DIRECTIONS: Tell how many lines in the data hold "Pathway", giving that figure alone.
___ MATERIAL PROVIDED ___
Organism: Escherichia coli DORA_B_14
Category: Metabolite Pathway / Metabolic

Summary
Phospholipids are membrane components in E. coli. The major phospholipids of E. coli are phosphatidylethanolamine, phosphatidylglycerol, and cardiolipin. All phospholipids contain sn-glycerol-3-phosphate esterified with fatty acids at the sn-1 and sn-2 positions. The reaction starts from a glycerone phosphate (dihydroxyacetone phosphate) produced in glycolysis. The glycerone phosphate is transformed into an sn-glycerol 3-phosphate (glycerol 3 phosphate) by NADPH-driven glycerol-3-phosphate dehydrogenase. sn-Glycerol 3-phosphate is transformed to a 1-acyl-sn-glycerol 3-phosphate (lysophosphatidic acid). This can be achieved by an sn-glycerol-3-phosphate acyltransferase that interacts either with a long-chain acyl-CoA or with an acyl-[acp]. The 1-acyl-sn-glycerol 3-phosphate is transformed into a 1,2-diacyl-sn-glycerol 3-phosphate (phosphatidic acid) through a 1-acylglycerol-3-phosphate O-acyltransferase. This compound is then converted into a CPD-diacylglycerol through a CTP phosphatidate cytididyltransferase. CPD-diacylglycerol can be transformed either into an L-1-phosphatidylserine or an L-1-phosphatidylglycerol-phosphate through a phosphatidylserine synthase or a phosphatidylglycerophosphate synthase, respectively. The L-1-phosphatidylserine transforms into L-1-phosphatidylethanolamine through a phosphatidylserine decarboxylase. On the other hand, L-1-phosphatidylglycerol-phosphate gets transformed into an L-1-phosphatidyl-glycerol through a phosphatidylglycerophosphatase. These 2 products combine to produce a cardiolipin and an ethanolamine. The L-1 phosphatidyl-glycerol can also interact with cardiolipin synthase resulting in a glycerol and a cardiolipin.

References
PMID 8041620, PMID 9278503, PMID 16738553, PMID 10074094, PMID 6251087, PMID 6997313, PMID 1557036, PMID 2995358, PMID 2002065, PMID 9205837, PMID 3042771, PMID 7610040, PMID 3003065, PMID 8195097, PMID 9097040, PMID 2846511, PMID 8940025

Pathway: Cardiolipin Biosynthesis CL(14:1(7Z)/14:1(7Z)/14:1(7Z)/14:1(7Z)) (SMP0671620)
___
SOLUTION BELOW: 2